» **Task item**: Which lines in the records below contain the word "Organism"? Report each of them.

Source records
Organism: Rhodospirillum rubrum (strain ATCC 11170 / ATH 1.1.1 / DSM 467 / LMG 4362 / NCIMB 8255 / S1)

Sub-pathway: L-tryptophan from chorismate
Step 2 of 5: Anthranilate phosphoribosyltransferase, gene trpD (Rru_A1896), UniProt Q2RT49, EC 2.4.2.18
  N-(5-phospho-beta-D-ribosyl)anthranilate + diphosphate = 5-phospho-alpha-D-ribose 1-diphosphate + anthranilate [RHEA:11768]
  Cofactors: Mg(2+)
  Evidence for the pathway: by sequence model
Step 3 of 5: N-(5'-phosphoribosyl)anthranilate isomerase, gene trpF (Rru_A3425), UniProt Q2RNS6, EC 5.3.1.24
  N-(5-phospho-beta-D-ribosyl)anthranilate = 1-(2-carboxyphenylamino)-1-deoxy-D-ribulose 5-phosphate [RHEA:21540]
  Evidence for the pathway: by sequence model
Step 4 of 5: Indole-3-glycerol phosphate synthase, gene trpC (Rru_A1897), UniProt Q2RT48, EC 4.1.1.48
  1-(2-carboxyphenylamino)-1-deoxy-D-ribulose 5-phosphate + H(+) = (1S,2R)-1-C-(indol-3-yl)glycerol 3-phosphate + CO2 + H2O [RHEA:23476]
  Evidence for the pathway: by sequence model

Pathway: L-tryptophan biosynthesis (amino-acid biosynthesis) in Rhodospirillum rubrum (strain ATCC 11170 / ATH 1.1.1 / DSM 467 / LMG 4362 / NCIMB 8255 / S1).
Organism: Aedes aegypti (Yellowfever mosquito) (Culex aegypti)

Sub-pathway: L-arginine from L-ornithine and carbamoyl phosphate
Step 2 of 3: Argininosuccinate synthase, gene AAEL004701, UniProt Q0IFL5, EC 6.3.4.5
  L-citrulline + L-aspartate + ATP = 2-(N(omega)-L-arginino)succinate + AMP + diphosphate + H(+) [RHEA:10932]
  Location: Cytoplasm, cytosol
  Evidence for the pathway: by similarity

Pathway: L-arginine biosynthesis (amino-acid biosynthesis) in Aedes aegypti (Yellowfever mosquito) (Culex aegypti).
Pathway: L-valine biosynthesis
Organism: Mycobacterium tuberculosis (strain ATCC 25177 / H37Ra)

Class: Amino-acid biosynthesis

Sub-pathway: L-valine from pyruvate
Step 2 of 4: Ketol-acid reductoisomerase (NADP(+)), gene ilvC (MRA_3031), UniProt A5U713, EC 1.1.1.86
  (2R)-2,3-dihydroxy-3-methylbutanoate + NADP(+) = (2S)-2-acetolactate + NADPH + H(+) [RHEA:22068]
  (2R,3R)-2,3-dihydroxy-3-methylpentanoate + NADP(+) = (S)-2-ethyl-2-hydroxy-3-oxobutanoate + NADPH + H(+) [RHEA:13493]
  Cofactors: Mg(2+)
  Function: Involved in the biosynthesis of branched-chain amino acids (BCAA). Catalyzes an alkyl-migration followed by a ketol-acid reduction of (S)-2-acetolactate (S2AL) to yield (R)-2,3-dihydroxy-isovalerate. In the isomerase reaction, S2AL is rearranged via a Mg-dependent methyl migration to produce 3-hydroxy-3-methyl-2-ketobutyrate (HMKB). In the reductase reaction, this 2-ketoacid undergoes a metal-dependent reduction by NADPH to yield (R)-2,3-dihydroxy-isovalerate.
  Evidence for the pathway: by sequence model
L-leucine biosynthesis in Shigella flexneri serotype 5b (strain 8401)

Class: Amino-acid biosynthesis

Sub-pathway: L-leucine from 3-methyl-2-oxobutanoate
Step 1 of 4: 2-isopropylmalate synthase, gene leuA (SFV_0066), UniProt Q0T8C4, EC 2.3.3.13
  3-methyl-2-oxobutanoate + acetyl-CoA + H2O = (2S)-2-isopropylmalate + CoA + H(+) [RHEA:21524]
  Cofactors: Mn(2+)
  Location: Cytoplasm
  Evidence for the pathway: by sequence model
Step 2 of 4: 3-isopropylmalate dehydratase large subunit, gene leuC (SFV_0064), UniProt Q0T8C6, EC 4.2.1.33
  (2R,3S)-3-isopropylmalate = (2S)-2-isopropylmalate [RHEA:32287]
  Cofactors: [4Fe-4S] cluster
  Function: Catalyzes the isomerization between 2-isopropylmalate and 3-isopropylmalate, via the formation of 2-isopropylmaleate.
  Evidence for the pathway: by sequence model
Step 2 of 4: 3-isopropylmalate dehydratase small subunit, gene leuD (SFV_0063), UniProt Q0T8C7, EC 4.2.1.33
  (2R,3S)-3-isopropylmalate = (2S)-2-isopropylmalate [RHEA:32287]
  Function: Catalyzes the isomerization between 2-isopropylmalate and 3-isopropylmalate, via the formation of 2-isopropylmaleate.
  Evidence for the pathway: by sequence model
Pathway: L-valine biosynthesis
Organism: Saccharolobus islandicus (strain M.14.25 / Kamchatka #1) (Sulfolobus islandicus)

Class: Amino-acid biosynthesis

Sub-pathway: L-valine from pyruvate
Step 2 of 4: Ketol-acid reductoisomerase (NADP(+)), gene ilvC (M1425_1555), UniProt C3MW82, EC 1.1.1.86
  (2R)-2,3-dihydroxy-3-methylbutanoate + NADP(+) = (2S)-2-acetolactate + NADPH + H(+) [RHEA:22068]
  (2R,3R)-2,3-dihydroxy-3-methylpentanoate + NADP(+) = (S)-2-ethyl-2-hydroxy-3-oxobutanoate + NADPH + H(+) [RHEA:13493]
  Cofactors: Mg(2+)
  Evidence for the pathway: by sequence model
Step 3 of 4: Dihydroxy-acid dehydratase, gene ilvD (M1425_2257), UniProt C3MS47, EC 4.2.1.9
  (2R)-2,3-dihydroxy-3-methylbutanoate => 3-methyl-2-oxobutanoate + H2O [RHEA:24809]
  (2R,3R)-2,3-dihydroxy-3-methylpentanoate => (S)-3-methyl-2-oxopentanoate + H2O [RHEA:27694]
  Cofactors: [2Fe-2S] cluster, Mg(2+)
  Function: Functions in the biosynthesis of branched-chain amino acids. Catalyzes the dehydration of (2R,3R)-2,3-dihydroxy-3-methylpentanoate (2,3-dihydroxy-3-methylvalerate) into 2-oxo-3-methylpentanoate (2-oxo-3-methylvalerate) and of (2R)-2,3-dihydroxy-3-methylbutanoate (2,3-dihydroxyisovalerate) into 2-oxo-3-methylbutanoate (2-oxoisovalerate), the penultimate precursor to L-isoleucine and L-valine, respectively.
  Evidence for the pathway: by sequence model
L-isoleucine biosynthesis in Dictyoglomus turgidum (strain DSM 6724 / Z-1310)

Class: Amino-acid biosynthesis

Sub-pathway: L-isoleucine from 2-oxobutanoate
Step 2 of 4: Ketol-acid reductoisomerase (NADP(+)), gene ilvC (Dtur_1189), UniProt B8E2W8, EC 1.1.1.86
  (2R)-2,3-dihydroxy-3-methylbutanoate + NADP(+) = (2S)-2-acetolactate + NADPH + H(+) [RHEA:22068]
  (2R,3R)-2,3-dihydroxy-3-methylpentanoate + NADP(+) = (S)-2-ethyl-2-hydroxy-3-oxobutanoate + NADPH + H(+) [RHEA:13493]
  Cofactors: Mg(2+)
  Function: Involved in the biosynthesis of branched-chain amino acids (BCAA). Catalyzes an alkyl-migration followed by a ketol-acid reduction of (S)-2-acetolactate (S2AL) to yield (R)-2,3-dihydroxy-isovalerate. In the isomerase reaction, S2AL is rearranged via a Mg-dependent methyl migration to produce 3-hydroxy-3-methyl-2-ketobutyrate (HMKB). In the reductase reaction, this 2-ketoacid undergoes a metal-dependent reduction by NADPH to yield (R)-2,3-dihydroxy-isovalerate.
  Evidence for the pathway: by sequence model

» **Solution**:
Organism: Rhodospirillum rubrum (strain ATCC 11170 / ATH 1.1.1 / DSM 467 / LMG 4362 / NCIMB 8255 / S1)
Organism: Aedes aegypti (Yellowfever mosquito) (Culex aegypti)
Organism: Mycobacterium tuberculosis (strain ATCC 25177 / H37Ra)
Organism: Saccharolobus islandicus (strain M.14.25 / Kamchatka #1) (Sulfolobus islandicus)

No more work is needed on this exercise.